May 15, 2016

THE TRUMP METHOD OF CAMPAIGNING







WASHINGTON POST DAILY 202


“Please hold for Mr. Trump.”


Those words have been heard across the media landscape by countless producers and reporters as the presumptive Republican nominee makes the rounds on television, radio, and print — and then makes the rounds again. He is everywhere, often seen sitting with his eyes narrowed across from a cable host, at other times just a voice.


But the saturation is more than a victory tour for Trump. It is indicative of how he plans to approach the general-election campaign. Instead of relying on traditional methods of communication — paid advertising, carefully-chosen interviews, corporate-crafted Facebook posts — he will be the medium and the message, unpredictable and always around.


Trump’s daily routine: hundreds of requests come in through his trusted press aide, Hope Hicks, and they get piled on his desk. (Trump likes to review actual printed documents.) He rifles through them — confirming this, nixing that. But that isn’t the end. He keeps close watch on cable news, he monitors the headlines (which are also printed out). He’ll call into one network while another sets up backstage. And eventually he turns to Twitter, typing himself or dictating to an associate.

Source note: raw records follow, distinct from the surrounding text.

bsubtilis (hollowjellyfish0405/GEM-Analysis-gapseq-AlphaGEM-Zebrafish): saponin biosynthesis II
Organism: an organism or community that the file does not name
20 reactions and 2 genes.

1. UDPglucuronate beta-D-glucuronosyltransferase(acceptor-unspecific), EC 2.4.1.17
   UDPglucuronate + Estrone ⇌ UDP + Estrone glucuronide  (cytosol)
   Genes: sp_O05496_O05496 or sp_O31853_O31853

2. UDPglucuronate beta-D-glucuronosyltransferase(acceptor-unspecific), EC 2.4.1.17
   2 H+ + 2 UDPglucuronate + Bilirubin → 2 UDP + Bilirubin-bisglucuronoside  (cytosol)
   Genes: sp_O05496_O05496 or sp_O31853_O31853

3. UDPglucuronate beta-D-glucuronosyltransferase(acceptor-unspecific), EC 2.4.1.17
   UDPglucuronate + Androsterone ⇌ UDP + Androsterone glucuronide  (cytosol)
   Genes: sp_O05496_O05496 or sp_O31853_O31853

4. 17beta-hydroxysteroid UDP-glucuronosyltransferase, EC 2.4.1.17
   UDPglucuronate + Testosterone ⇌ UDP + Testosterone glucuronide  (cytosol)
   Genes: sp_O05496_O05496 or sp_O31853_O31853

5. rxn02078, EC 2.4.1.17
   H+ + UDPglucuronate + Tretin M → UDP + Retinoyl glucuronide  (cytosol)
   Genes: sp_O05496_O05496 or sp_O31853_O31853

6. UDPglucuronate beta-D-glucuronosyltransferase(acceptor-unspecific), EC 2.4.1.17
   UDPglucuronate + Estradiol ⇌ UDP + Estradiol-17beta 3-glucuronide  (cytosol)
   Genes: sp_O05496_O05496 or sp_O31853_O31853

7. UDPglucuronate beta-D-glucuronosyltransferase(acceptor-unspecific), EC 2.4.1.17
   UDPglucuronate + Etiocholan-3alpha-ol-17-one ⇌ UDP + Etiocholan-3alpha-ol-17-one 3-glucuronide  (cytosol)
   Genes: sp_O05496_O05496 or sp_O31853_O31853

8. UDPglucuronate beta-D-glucuronosyltransferase(acceptor-unspecific), EC 2.4.1.17
   UDPglucuronate + 2-Methoxyestrone ⇌ UDP + 2-Methoxyestrone 3-glucuronide  (cytosol)
   Genes: sp_O05496_O05496 or sp_O31853_O31853

9. UDPglucuronate beta-D-glucuronosyltransferase(acceptor-unspecific), EC 2.4.1.17
   UDPglucuronate + 2-Methoxyestradiol-17beta ⇌ UDP + 2-Methoxy-estradiol-17beta 3-glucuronide  (cytosol)
   Genes: sp_O05496_O05496 or sp_O31853_O31853

10. UDPglucuronate beta-D-glucuronosyltransferase(acceptor-unspecific), EC 2.4.1.17
   UDPglucuronate + Estriol ⇌ UDP + 16-Glucuronide-estriol  (cytosol)
   Genes: sp_O05496_O05496 or sp_O31853_O31853

11. UDP-glucuronate beta-D-glucuronosyltransferase, EC 2.4.1.17
   UDPglucuronate + Trichloroethanol ⇌ UDP + Urochloralic acid  (cytosol)
   Genes: sp_O05496_O05496 or sp_O31853_O31853

12. rxn11787, EC 2.4.1.17
   UDPglucuronate + SN-38 ⇌ UDP + SN-38G  (cytosol)
   Genes: sp_O05496_O05496 or sp_O31853_O31853

13. rxn11789, EC 2.4.1.17
   UDPglucuronate + Codeine ⇌ UDP + Codeine-6-glucuronide  (cytosol)
   Genes: sp_O05496_O05496 or sp_O31853_O31853

14. rxn11790, EC 2.4.1.17
   UDPglucuronate + Morphine ⇌ UDP + Morphine-3-glucuronide  (cytosol)
   Genes: sp_O05496_O05496 or sp_O31853_O31853

15. rxn11791, EC 2.4.1.17
   UDPglucuronate + Morphine ⇌ UDP + Morphine-6-glucuronide  (cytosol)
   Genes: sp_O05496_O05496 or sp_O31853_O31853

16. UDPglucuronate beta-D-glucuronosyltransferase (acceptor-unspecific), EC 2.4.1.17
   UDPglucuronate + ROH ⇌ UDP + Glucuronide  (cytosol)
   Genes: sp_O05496_O05496 or sp_O31853_O31853

17. UDP-glucuronate glucuronohydrolase, EC 2.4.1.17
   H2O + UDPglucuronate → UDP + Glucuronate  (cytosol)
   Genes: sp_O05496_O05496 or sp_O31853_O31853

18. UDP-glucuronate glucuronohydrolase, EC 2.4.1.17
   H2O + UDPglucuronate → UDP + beta-D-Glucuronic acid  (cytosol)
   Genes: sp_O05496_O05496 or sp_O31853_O31853

19. R09426, EC 2.4.1.17
   UDPglucuronate + 4-(Methylnitrosamino)-1-(3-pyridyl)-1-butanol ⇌ UDP + 4-(Methylnitrosamino)-1-(3-pyridyl)-1-butanol glucuronide  (cytosol)
   Genes: sp_O05496_O05496 or sp_O31853_O31853

20. R09427, EC 2.4.1.17
   H+ + UDPglucuronate + 4-(Methylnitrosamino)-1-(3-pyridyl)-1-butanol ⇌ UDP + NNAL-N-glucuronide  (cytosol)
   Genes: sp_O05496_O05496 or sp_O31853_O31853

For Democrats and Republicans, the obvious consequence of Trump’s ubiquity is that regardless of what they want to focus on, they will likely be forced to respond each day to the mogul’s latest whim. He looms each hour as a constant potential disturbance, for better or for worse.

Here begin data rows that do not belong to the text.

AGORA2 Salmonella enterica subsp enterica serovar Enteritidis str 33944: Methane metabolism
Organism: Salmonella enterica subsp enterica serovar Enteritidis str 33944
5 reactions and 5 genes.

- D-arabino-6-Phospho-hex-3-ulose <-> D-Fructose 6-phosphate in the cytosol. 6-phospho-3-hexuloisomerase (EC 5.3.1.27), encoded by SEEE3944_RS45635 or WP_001149563.1.
- alpha,beta-Dihydroxyethyl-ThDP + formaldehyde <-> glycerone + proton + Thiamine diphosphate in the cytosol. alpha,beta-Dihydroxyethyl-TPP:formaldehyde glycolaldehydetransferase, encoded by WP_000006777.1.
- formaldehyde + D-xylulose 5-phosphate(2-) <-> glycerone + Glyceraldehyde 3-phosphate in the cytosol. D-Xylulose-5-phosphate:formaldehyde glycolaldehydetransferase, encoded by WP_000006777.1.
- hydroxymethylglutathione + Nicotinamide adenine dinucleotide <-> S-formylglutathionate(1-) + proton + Nicotinamide adenine dinucleotide - reduced in the cytosol. formaldehyde dehydrogenase (EC 1.1.1, 1.1.1.284), encoded by SEEE3944_RS44335.
- S-(hydroxymethyl)glutathione(1-) + Nicotinamide adenine dinucleotide phosphate <-> S-formylglutathionate(1-) + proton + Nicotinamide adenine dinucleotide phosphate - reduced in the cytosol. S-(hydroxymethyl)glutathione:NADP+ oxidoreductase (EC 1.1.1.284), encoded by WP_000646124.1 or SEEE3944_RS44335.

Donald Trump, left, speaks with John Dickerson on "Face The Nation" in New York. (John Paul Filo/CBS via AP) 

To get a sense of why Trump is following an unusual playbook all his own, The Washington Post spoke with longtime Trump confidant Roger Stone, a Nixon-loving bon vivant and ruthless strategist who has been at the billionaire’s side for decades (although he is not part of Trump’s campaign).

Stone said that Trump’s manner, forged in the Manhattan tabloid and business wars of the 1980s, could weather more blows and brushbacks than the typical national politician and thus made the candidate more willing and able to use his persona as his most prominent campaign tool.
“Trump is going to eschew everything the establishment and the press think he should be doing to have a total grassroots communications strategy,” Stone said in the interview. “He’ll be all over the media, doing as many interviews as he can, calling into radio shows, and having wall-to-wall rallies that get broadcast on the cable channels.”


“Remember,” he added, “those rallies also get you to dominate the local news. So you’re all over the local channels, all over the national, wall-to-wall and free.”

 A blunt speaking style, a repetition on three issues, and you combine that with a sour and suffering electorate and it all worked,” Stone said.
“He’s not programmable. There was a time 30 years ago I tried to put words in his mouth but it didn’t take. You can tell him concepts. But he doesn’t want to take someone else’s words. He’s not comfortable doing it. He’d rather watch the culture, the news, pick up what he can.”
“No one knew what he is going to do. I still don’t know what he’ll do,” Stone said.

Neither do most Republicans and Democrats. The only guarantee: he'll be on TV, and nearly everywhere else, soon.